The big time saver was configuring tensorflow to work with my computer's GPU. This was a pain in the ass, but worth it. As of the time I'm writing this, the following does NOT work on Python 3.7, so use 3.6.

Open your command prompt as administrator and execute this:

pip uninstall tensorflow

If you hadn't installed it yet, then it will obviously tell you that. Then execute this:

pip install tensorflow-gpu

This gave me version 1.13. Then, you need to go to nVidia's website and download a couple things (you can just search them on Google). You'll have to sign up for an account and membership, but it's free and doesn't take that long. The first thing you need to install is CUDA 9.0. If you want to also spend 6 hours troubleshooting, get a different version. If you want it to just work, get version 9.0.

It will install to a directory in program files called 'nVidia GPU Computing Toolkit.' You have to include this new directory in your PATH environment variable. This is easy. If you don't know how to do it, there are a ton of guides... it takes like 10 seconds.

Once you've done that, open the nVidia GPU Computing Toolkit folder and leave it open. Then you need to get cuDNN v7.0.5. When you finally get to the page, you won't immediately see the download. Ctrl+F for the word "archive" to find the link which expands the page and will let you navigate to the download for this.
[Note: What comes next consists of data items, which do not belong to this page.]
[Further reactions]
* IMP => Inosine. IMP + H2O <=> Inosine + Orthophosphate (R01126, EC 3.1.3.5). Catalysed by 5'-nucleotidase: yfkN_2; 5'/3'-nucleotidase: surE_1, surE_2.
* AMP => Adenosine. AMP + H2O <=> Adenosine + Orthophosphate (R00183, EC 3.1.3.5). Catalysed by 5'-nucleotidase: yfkN_2; 5'/3'-nucleotidase: surE_1, surE_2.
* Inosine <=> Hypoxanthine. Inosine + Orthophosphate <=> Hypoxanthine + alpha-D-Ribose 1-phosphate (R01863, EC 2.4.2.1). Catalysed by purine-nucleoside phosphorylase: deoD.
* D-Ribose 5-phosphate => 5-Phospho-alpha-D-ribose 1-diphosphate. ATP + D-Ribose 5-phosphate <=> AMP + 5-Phospho-alpha-D-ribose 1-diphosphate (R01049, EC 2.7.6.1). Catalysed by ribose-phosphate pyrophosphokinase: prs (4412677_01509).
* 1-(5'-Phosphoribosyl)-5-amino-4-imidazolecarboxamide <=> 5-Amino-4-imidazolecarboxyamide. 1-(5'-Phosphoribosyl)-5-amino-4-imidazolecarboxamide + Diphosphate <=> 5-Amino-4-imidazolecarboxyamide + 5-Phospho-alpha-D-ribose 1-diphosphate (R04378, EC 2.4.2.7). Catalysed by adenine phosphoribosyltransferase: apt (4412677_01505).
* Hypoxanthine => IMP. IMP + Diphosphate <=> Hypoxanthine + 5-Phospho-alpha-D-ribose 1-diphosphate (R01132, EC 2.4.2.8). Catalysed by hypoxanthine phosphoribosyltransferase: hpt (4412677_02553).
* Adenine <=> Deoxyadenosine. Deoxyadenosine + Orthophosphate <=> Adenine + 2-Deoxy-D-ribose 1-phosphate (R02557, EC 2.4.2.1). Catalysed by purine-nucleoside phosphorylase: deoD.
* Deoxyadenosine => dAMP. ATP + Deoxyadenosine <=> ADP + dAMP (R02089, EC 2.7.1.76). Catalysed by deoxyadenosine/deoxycytidine kinase: dck (4412677_00781).
* dAMP <=> dADP. ATP + dAMP <=> ADP + dADP (R01547, EC 2.7.4.3). Catalysed by adenylate kinase: adk.
* dAMP <=> Deoxyadenosine. dAMP + H2O <=> Deoxyadenosine + Orthophosphate (R02088, EC 3.1.3.5). Catalysed by 5'-nucleotidase: yfkN_2; 5'/3'-nucleotidase: surE_1, surE_2.
* Deoxyinosine <=> Hypoxanthine. Deoxyinosine + Orthophosphate <=> Hypoxanthine + 2-Deoxy-D-ribose 1-phosphate (R02748, EC 2.4.2.1). Catalysed by purine-nucleoside phosphorylase: deoD.
* AMP <=> Adenine. AMP + Diphosphate <=> Adenine + 5-Phospho-alpha-D-ribose 1-diphosphate (R00190, EC 2.4.2.7). Catalysed by adenine phosphoribosyltransferase: apt.
* Adenosine <=> Adenine. Adenosine + Orthophosphate <=> Adenine + alpha-D-Ribose 1-phosphate (R01561, EC 2.4.2.1). Catalysed by purine-nucleoside phosphorylase: deoD.
* Xanthine => Xanthosine 5'-phosphate. Xanthosine 5'-phosphate + Diphosphate <=> Xanthine + 5-Phospho-alpha-D-ribose 1-diphosphate (R02142, EC 2.4.2.8). Catalysed by hypoxanthine phosphoribosyltransferase: hpt.
* Xanthosine 5'-phosphate => Xanthosine. Xanthosine 5'-phosphate + H2O <=> Xanthosine + Orthophosphate (R02719, EC 3.1.3.5). Catalysed by 5'-nucleotidase: yfkN_2; 5'/3'-nucleotidase: surE_1, surE_2.
* Xanthosine <=> Xanthine. Xanthosine + Orthophosphate <=> Xanthine + alpha-D-Ribose 1-phosphate (R02297, EC 2.4.2.1). Catalysed by purine-nucleoside phosphorylase: deoD.
* 3',5'-Cyclic AMP => AMP. 3',5'-Cyclic AMP + H2O <=> AMP (R00191, EC 3.1.4.53). Catalysed by 3',5'-cyclic-AMP phosphodiesterase: cpdA (4412677_02667).
* GMP => IMP. IMP + Ammonia + NADP+ <=> GMP + NADPH + H+ (R01134, EC 1.7.1.7). Catalysed by GMP reductase: guaC (4412677_01552).
* Guanine => GMP. GMP + Diphosphate <=> Guanine + 5-Phospho-alpha-D-ribose 1-diphosphate (R01229, EC 2.4.2.8). Catalysed by hypoxanthine phosphoribosyltransferase: hpt.
* dGTP => dGMP. dGTP + H2O <=> dGMP + Diphosphate (R01855, EC 3.6.1.-). Catalysed by XTP/dITP diphosphohydrolase: 4412677_00222.
* dGMP <=> Deoxyguanosine. dGMP + H2O <=> Deoxyguanosine + Orthophosphate (R01968, EC 3.1.3.5). Catalysed by 5'-nucleotidase: yfkN_2; 5'/3'-nucleotidase: surE_1, surE_2.
* dGMP <=> dGDP. ATP + dGMP <=> ADP + dGDP (R02090, EC 2.7.4.8). Catalysed by guanylate kinase: gmk.
* N6-Succino-2-amino-2'-deoxyadenylate => dZMP. N6-Succino-2-amino-2'-deoxyadenylate <=> dZMP + Fumarate (R12851, EC 4.3.2.2). Catalysed by adenylosuccinate lyase: purB.
* dZMP => dZDP. dZMP + ATP <=> dZDP + ADP (R12852, EC 2.7.4.8). Catalysed by guanylate kinase: gmk.
* dZDP => dZTP. dZDP + ATP <=> dZTP + ADP (R12853, EC 2.7.4.6). Catalysed by nucleoside-diphosphate kinase: ndk.
* Deoxyguanosine <=> Guanine. Deoxyguanosine + Orthophosphate <=> Guanine + 2-Deoxy-D-ribose 1-phosphate (R01969, EC 2.4.2.1). Catalysed by purine-nucleoside phosphorylase: deoD.
* dGTP => Deoxyguanosine. dGTP + H2O <=> Deoxyguanosine + Triphosphate (R01856, EC 3.1.5.1). Catalysed by dGTPase: dgt (4412677_00719).
* GTP => Guanosine 3'-diphosphate 5'-triphosphate. ATP + GTP <=> AMP + Guanosine 3'-diphosphate 5'-triphosphate (R00429, EC 2.7.6.5). Catalysed by GTP diphosphokinase / guanosine-3',5'-bis(diphosphate) 3'-diphosphatase: relA_2 (4412677_00673).
* Guanosine 3'-diphosphate 5'-triphosphate <=> Guanosine 3',5'-bis(diphosphate). Guanosine 3'-diphosphate 5'-triphosphate + H2O <=> Guanosine 3',5'-bis(diphosphate) + Orthophosphate (R03409, EC 3.6.1.11, 3.6.1.40). Catalysed by exopolyphosphatase / guanosine-5'-triphosphate,3'-diphosphate pyrophosphatase: ppx (4412677_02290).
* Guanosine 3',5'-bis(diphosphate) <=> GDP. Guanosine 3',5'-bis(diphosphate) + H2O <=> GDP + Diphosphate (R00336, EC 3.1.7.2). Catalysed by GTP diphosphokinase / guanosine-3',5'-bis(diphosphate) 3'-diphosphatase: relA_2; guanosine-3',5'-bis(diphosphate) 3'-pyrophosphohydrolase: relA_3 (4412677_01551).
* IDP <=> ITP. ATP + IDP <=> ADP + ITP (R00722, EC 2.7.4.6). Catalysed by nucleoside-diphosphate kinase: ndk.
* ITP => IMP. ITP + H2O <=> IMP + Diphosphate (R00720, EC 3.6.1.66). Catalysed by XTP/dITP diphosphohydrolase: 4412677_00222.
* alpha-D-Ribose 1-phosphate <=> D-Ribose 5-phosphate (R01057, EC 5.4.2.2). Catalysed by phosphoglucomutase: pgcA (4412677_00512).
* XTP => Xanthosine 5'-phosphate. XTP + H2O <=> Xanthosine 5'-phosphate + Diphosphate (R02720, EC 3.6.1.66). Catalysed by XTP/dITP diphosphohydrolase: 4412677_00222.
* dIDP <=> dITP. ATP + dIDP <=> ADP + dITP (R03530, EC 2.7.4.6). Catalysed by nucleoside-diphosphate kinase: ndk.
* dITP => 2'-Deoxyinosine 5'-phosphate. dITP + H2O <=> 2'-Deoxyinosine 5'-phosphate + Diphosphate (R03531, EC 3.6.1.66). Catalysed by XTP/dITP diphosphohydrolase: 4412677_00222.
* 3'-AMP => Adenosine. 3'-AMP + H2O <=> Adenosine + Orthophosphate (R01562, EC 3.1.3.6). Catalysed by 5'/3'-nucleotidase: surE_1, surE_2.
* Guanosine 3'-phosphate => Guanosine. Guanosine 3'-phosphate + H2O <=> Guanosine + Orthophosphate (R02148, EC 3.1.3.6). Catalysed by 5'/3'-nucleotidase: surE_1, surE_2.
* Sulfate => Adenylyl sulfate. ATP + Sulfate <=> Diphosphate + Adenylyl sulfate (R00529, EC 2.7.7.4). Catalysed by sulfate adenylyltransferase subunit 1: cysNC (4412677_00451); sulfate adenylyltransferase subunit 2: cysD (4412677_00450).
MapMan bin: External stimuli response > temperature
Species: Olea europaea
Database: MapMan bin assignment (PLAZA 5.0)
Identifier: 26.4
Parent terms: is a External stimuli response
Child terms with annotated genes: External stimuli response > temperature > sensing and signalling (2); External stimuli response > temperature > heat response (10); External stimuli response > temperature > cold response (20)

External stimuli response > temperature > sensing and signalling (2):
- Oeu021520.1
- Oeu032723.1

External stimuli response > temperature > heat response (10):
Oeu001008.1, Oeu001009.1, Oeu001190.1, Oeu007538.2, Oeu007539.1, Oeu008247.1, Oeu008817.2, Oeu038090.1, Oeu060393.1, Oeu062146.1

External stimuli response > temperature > cold response (20):
Oeu012843.1, Oeu063292.1, Oeu061801.1, Oeu046611.1, Oeu027894.4, Oeu025337.1, Oeu030043.1, Oeu003421.1, Oeu051122.1, Oeu048774.1, Oeu048775.1, Oeu030131.1, Oeu035379.1, Oeu062937.1, Oeu005137.1, Oeu035316.1, Oeu052014.2, Oeu006674.1, Oeu028985.2, Oeu002813.1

Once cuDNN is done downloading, you have to copy the contents within the cuDNN folder into the corresponding folders in your nVidia GPU Computing Toolkit folder. You can't just add the cuDNN folder to your environment variable. The file in cuDNN's "bin" folder needs to go into the nVidia GPU Computing Toolkit "bin" folder. The file in cuDNN's "include" folder needs to go into the nVidia GPU Computing Toolkit's "include" folder, and so on for the last of the three folders in the cuDNN folder. Example: https://masoncusack.github.io/blog/assets/img/postimgs/tfgpu-getting-started/bintobin.gif

I'm using a GTX860 in my laptop and went from about 1h5m per epoch to about 15 minutes per epoch (this was before I adjusted the data). Once I trimmed down the number of midi files, each epoch took about 30 seconds.

Note that there is a delicate balance between versions. Tensorflow 1.13, CUDA 9.0, cuDNN 7.0.5. If you step a single toe out of line, the errors will haunt your dreams for eternity. If for whatever reason you get a different version of Tensorflow, you can navigate to build-info.py (or something very similar to that), open it, and see what versions of these it's expecting you to use. Your debugger should give you the file path for it. Otherwise, you'll have to navigate to your python directory, then to your tensorflow directory, to find it.

As far as the results it generates, I'm impressed. I have always had a pretty good ear, and can hear harmonies and chord progressions that aren't actually there. This program comes up with stuff I never would have thought of. I'm pretty excited to compose an accompaniment for some of the melodies it generated.